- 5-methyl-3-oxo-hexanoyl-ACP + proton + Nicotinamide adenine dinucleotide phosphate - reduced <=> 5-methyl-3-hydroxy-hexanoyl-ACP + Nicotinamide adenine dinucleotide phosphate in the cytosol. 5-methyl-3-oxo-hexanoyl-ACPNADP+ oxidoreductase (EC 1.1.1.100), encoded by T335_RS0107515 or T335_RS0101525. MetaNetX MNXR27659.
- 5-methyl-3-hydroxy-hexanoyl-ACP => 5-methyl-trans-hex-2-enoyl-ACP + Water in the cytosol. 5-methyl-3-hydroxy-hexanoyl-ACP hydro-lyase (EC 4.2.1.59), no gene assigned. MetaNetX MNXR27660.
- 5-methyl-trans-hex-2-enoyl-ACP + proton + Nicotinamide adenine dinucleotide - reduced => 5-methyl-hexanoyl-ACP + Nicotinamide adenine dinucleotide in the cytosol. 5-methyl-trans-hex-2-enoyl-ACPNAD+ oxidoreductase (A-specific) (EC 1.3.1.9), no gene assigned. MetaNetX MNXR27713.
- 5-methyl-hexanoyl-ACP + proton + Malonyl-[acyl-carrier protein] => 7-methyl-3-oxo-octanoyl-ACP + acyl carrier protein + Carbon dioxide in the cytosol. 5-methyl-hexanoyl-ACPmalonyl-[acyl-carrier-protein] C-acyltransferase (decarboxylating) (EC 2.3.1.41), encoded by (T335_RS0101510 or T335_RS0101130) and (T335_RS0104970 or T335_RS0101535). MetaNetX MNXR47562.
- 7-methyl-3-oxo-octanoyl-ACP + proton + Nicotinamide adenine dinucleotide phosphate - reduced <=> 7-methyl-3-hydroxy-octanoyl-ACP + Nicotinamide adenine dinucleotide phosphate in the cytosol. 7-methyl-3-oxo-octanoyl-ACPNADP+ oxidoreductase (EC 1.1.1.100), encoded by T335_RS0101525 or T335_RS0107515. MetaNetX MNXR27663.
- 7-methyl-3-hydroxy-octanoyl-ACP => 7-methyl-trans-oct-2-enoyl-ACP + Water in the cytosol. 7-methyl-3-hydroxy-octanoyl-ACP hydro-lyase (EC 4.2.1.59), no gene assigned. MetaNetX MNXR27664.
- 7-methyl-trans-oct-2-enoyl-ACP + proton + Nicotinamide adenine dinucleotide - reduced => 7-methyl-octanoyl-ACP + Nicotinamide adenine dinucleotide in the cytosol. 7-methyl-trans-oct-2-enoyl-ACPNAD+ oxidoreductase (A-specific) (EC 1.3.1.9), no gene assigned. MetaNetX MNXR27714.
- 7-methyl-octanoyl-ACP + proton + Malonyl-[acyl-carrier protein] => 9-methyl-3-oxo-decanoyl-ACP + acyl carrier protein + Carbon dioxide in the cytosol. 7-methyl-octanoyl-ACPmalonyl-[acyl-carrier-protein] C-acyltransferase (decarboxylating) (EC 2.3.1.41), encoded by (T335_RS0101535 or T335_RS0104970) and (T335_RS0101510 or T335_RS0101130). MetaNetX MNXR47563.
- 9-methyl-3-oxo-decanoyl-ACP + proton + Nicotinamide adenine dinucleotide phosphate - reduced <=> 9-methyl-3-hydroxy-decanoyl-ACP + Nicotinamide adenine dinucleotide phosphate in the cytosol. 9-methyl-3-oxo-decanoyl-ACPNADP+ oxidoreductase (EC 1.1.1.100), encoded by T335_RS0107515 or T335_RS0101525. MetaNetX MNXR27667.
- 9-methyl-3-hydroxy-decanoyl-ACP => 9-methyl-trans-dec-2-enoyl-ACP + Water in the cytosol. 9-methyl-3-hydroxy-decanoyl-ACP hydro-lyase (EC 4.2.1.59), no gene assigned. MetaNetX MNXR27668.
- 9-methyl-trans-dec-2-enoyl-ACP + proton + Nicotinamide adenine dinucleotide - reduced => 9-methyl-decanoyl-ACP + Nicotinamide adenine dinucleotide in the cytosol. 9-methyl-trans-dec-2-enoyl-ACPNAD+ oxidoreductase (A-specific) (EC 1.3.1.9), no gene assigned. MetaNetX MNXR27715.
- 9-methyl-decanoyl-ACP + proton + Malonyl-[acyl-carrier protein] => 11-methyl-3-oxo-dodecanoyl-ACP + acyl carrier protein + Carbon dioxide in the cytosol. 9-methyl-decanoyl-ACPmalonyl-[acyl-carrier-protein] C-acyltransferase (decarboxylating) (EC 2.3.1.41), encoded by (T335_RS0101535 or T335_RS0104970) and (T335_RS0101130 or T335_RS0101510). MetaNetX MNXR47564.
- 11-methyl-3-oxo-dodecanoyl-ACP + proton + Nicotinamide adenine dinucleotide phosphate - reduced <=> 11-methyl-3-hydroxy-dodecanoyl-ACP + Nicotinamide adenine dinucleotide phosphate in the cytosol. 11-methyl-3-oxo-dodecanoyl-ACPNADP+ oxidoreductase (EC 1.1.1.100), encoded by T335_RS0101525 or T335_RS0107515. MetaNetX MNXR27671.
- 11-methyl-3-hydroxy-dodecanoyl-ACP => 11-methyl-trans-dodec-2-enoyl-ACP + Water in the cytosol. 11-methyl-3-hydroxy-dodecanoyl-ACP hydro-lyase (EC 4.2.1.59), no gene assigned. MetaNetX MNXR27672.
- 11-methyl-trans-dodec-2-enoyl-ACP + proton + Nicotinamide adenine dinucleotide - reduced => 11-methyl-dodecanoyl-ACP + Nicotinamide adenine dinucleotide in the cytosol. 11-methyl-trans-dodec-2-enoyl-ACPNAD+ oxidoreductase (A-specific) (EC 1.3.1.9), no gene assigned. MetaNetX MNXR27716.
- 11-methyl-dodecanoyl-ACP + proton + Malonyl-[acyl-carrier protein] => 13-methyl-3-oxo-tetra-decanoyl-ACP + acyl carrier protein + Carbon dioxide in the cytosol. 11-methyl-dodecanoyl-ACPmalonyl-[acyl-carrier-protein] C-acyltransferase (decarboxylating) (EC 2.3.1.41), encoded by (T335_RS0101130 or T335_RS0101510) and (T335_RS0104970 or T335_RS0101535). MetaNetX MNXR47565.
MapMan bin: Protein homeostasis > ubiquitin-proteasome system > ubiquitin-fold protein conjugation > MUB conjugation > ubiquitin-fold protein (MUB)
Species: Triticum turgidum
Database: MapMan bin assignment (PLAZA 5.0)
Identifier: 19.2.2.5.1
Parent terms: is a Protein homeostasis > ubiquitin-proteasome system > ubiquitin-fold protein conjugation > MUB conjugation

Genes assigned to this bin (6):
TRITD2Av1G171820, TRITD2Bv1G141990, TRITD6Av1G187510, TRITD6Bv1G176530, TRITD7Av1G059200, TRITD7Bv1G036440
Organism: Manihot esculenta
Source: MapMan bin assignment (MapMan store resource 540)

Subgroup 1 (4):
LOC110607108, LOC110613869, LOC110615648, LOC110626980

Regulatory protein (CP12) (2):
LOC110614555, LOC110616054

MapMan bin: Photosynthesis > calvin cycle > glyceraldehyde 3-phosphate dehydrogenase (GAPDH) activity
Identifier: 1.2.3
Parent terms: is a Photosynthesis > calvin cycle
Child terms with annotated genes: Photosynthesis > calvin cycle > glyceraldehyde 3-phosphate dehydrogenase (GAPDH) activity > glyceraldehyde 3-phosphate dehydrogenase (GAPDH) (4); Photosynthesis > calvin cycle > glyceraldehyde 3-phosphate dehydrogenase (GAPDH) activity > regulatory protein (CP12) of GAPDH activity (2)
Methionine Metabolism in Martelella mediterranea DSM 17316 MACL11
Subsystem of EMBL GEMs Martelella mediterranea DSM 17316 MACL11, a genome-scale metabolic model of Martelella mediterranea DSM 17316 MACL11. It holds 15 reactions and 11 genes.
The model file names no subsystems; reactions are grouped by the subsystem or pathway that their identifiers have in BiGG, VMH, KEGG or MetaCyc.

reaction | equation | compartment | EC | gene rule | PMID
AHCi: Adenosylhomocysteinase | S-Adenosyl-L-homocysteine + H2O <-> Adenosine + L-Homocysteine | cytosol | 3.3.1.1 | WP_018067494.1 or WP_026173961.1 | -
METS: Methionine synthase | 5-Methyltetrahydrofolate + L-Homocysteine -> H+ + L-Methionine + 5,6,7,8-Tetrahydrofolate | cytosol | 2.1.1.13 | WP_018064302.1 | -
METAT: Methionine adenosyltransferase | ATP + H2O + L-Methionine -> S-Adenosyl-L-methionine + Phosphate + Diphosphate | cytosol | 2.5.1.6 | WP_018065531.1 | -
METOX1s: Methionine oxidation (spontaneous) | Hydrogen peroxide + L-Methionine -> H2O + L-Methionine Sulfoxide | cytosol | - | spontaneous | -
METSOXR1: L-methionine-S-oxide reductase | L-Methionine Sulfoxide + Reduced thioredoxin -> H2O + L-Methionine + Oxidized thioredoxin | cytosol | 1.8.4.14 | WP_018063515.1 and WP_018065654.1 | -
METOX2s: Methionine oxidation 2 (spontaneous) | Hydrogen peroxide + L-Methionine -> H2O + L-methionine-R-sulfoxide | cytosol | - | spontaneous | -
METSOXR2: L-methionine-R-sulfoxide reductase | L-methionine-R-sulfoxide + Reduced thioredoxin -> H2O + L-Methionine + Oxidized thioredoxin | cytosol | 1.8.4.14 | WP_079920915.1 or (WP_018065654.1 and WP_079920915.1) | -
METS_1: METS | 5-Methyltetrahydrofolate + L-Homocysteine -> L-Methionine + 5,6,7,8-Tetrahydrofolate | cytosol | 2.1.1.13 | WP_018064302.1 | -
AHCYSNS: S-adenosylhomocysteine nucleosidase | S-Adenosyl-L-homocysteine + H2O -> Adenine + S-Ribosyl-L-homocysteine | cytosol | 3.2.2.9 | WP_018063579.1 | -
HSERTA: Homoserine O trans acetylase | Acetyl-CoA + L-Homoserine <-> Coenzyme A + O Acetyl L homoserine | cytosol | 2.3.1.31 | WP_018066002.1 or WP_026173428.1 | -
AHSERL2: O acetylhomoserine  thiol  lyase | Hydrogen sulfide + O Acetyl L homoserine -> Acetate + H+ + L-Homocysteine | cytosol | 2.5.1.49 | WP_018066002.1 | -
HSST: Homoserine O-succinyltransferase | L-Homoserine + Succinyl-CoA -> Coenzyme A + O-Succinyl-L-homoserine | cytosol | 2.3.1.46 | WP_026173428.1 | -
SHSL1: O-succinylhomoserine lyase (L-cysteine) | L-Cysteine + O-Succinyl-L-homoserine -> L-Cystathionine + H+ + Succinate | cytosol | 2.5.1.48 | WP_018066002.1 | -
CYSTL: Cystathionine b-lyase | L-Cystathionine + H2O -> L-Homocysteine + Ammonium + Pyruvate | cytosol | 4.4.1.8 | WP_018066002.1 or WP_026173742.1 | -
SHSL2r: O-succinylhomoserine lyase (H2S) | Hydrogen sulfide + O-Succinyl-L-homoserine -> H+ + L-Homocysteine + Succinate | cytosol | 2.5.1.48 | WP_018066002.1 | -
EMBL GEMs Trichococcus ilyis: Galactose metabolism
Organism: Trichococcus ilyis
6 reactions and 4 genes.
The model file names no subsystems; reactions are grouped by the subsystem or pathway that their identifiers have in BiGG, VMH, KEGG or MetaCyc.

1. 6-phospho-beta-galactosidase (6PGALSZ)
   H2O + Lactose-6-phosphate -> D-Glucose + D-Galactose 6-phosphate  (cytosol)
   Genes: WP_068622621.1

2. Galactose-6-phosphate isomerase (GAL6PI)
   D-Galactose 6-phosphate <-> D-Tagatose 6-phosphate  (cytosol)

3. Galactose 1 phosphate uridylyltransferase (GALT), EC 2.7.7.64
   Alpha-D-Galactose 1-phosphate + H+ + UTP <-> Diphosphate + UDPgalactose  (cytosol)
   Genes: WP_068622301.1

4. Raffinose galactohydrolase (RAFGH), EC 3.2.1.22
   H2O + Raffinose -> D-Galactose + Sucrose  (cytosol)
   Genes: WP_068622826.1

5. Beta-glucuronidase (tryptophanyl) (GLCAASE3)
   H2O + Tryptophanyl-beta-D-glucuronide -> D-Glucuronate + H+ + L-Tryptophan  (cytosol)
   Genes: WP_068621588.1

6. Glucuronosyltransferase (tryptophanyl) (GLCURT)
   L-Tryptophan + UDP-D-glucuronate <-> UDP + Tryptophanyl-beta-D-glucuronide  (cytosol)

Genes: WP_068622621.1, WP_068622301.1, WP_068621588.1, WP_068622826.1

-- Try it --
The expected answer is a copy of each line in the listing above that contains "Succinate".

-- Task solution --
SHSL1: O-succinylhomoserine lyase (L-cysteine) | L-Cysteine + O-Succinyl-L-homoserine -> L-Cystathionine + H+ + Succinate | cytosol | 2.5.1.48 | WP_018066002.1 | -
SHSL2r: O-succinylhomoserine lyase (H2S) | Hydrogen sulfide + O-Succinyl-L-homoserine -> H+ + L-Homocysteine + Succinate | cytosol | 2.5.1.48 | WP_018066002.1 | -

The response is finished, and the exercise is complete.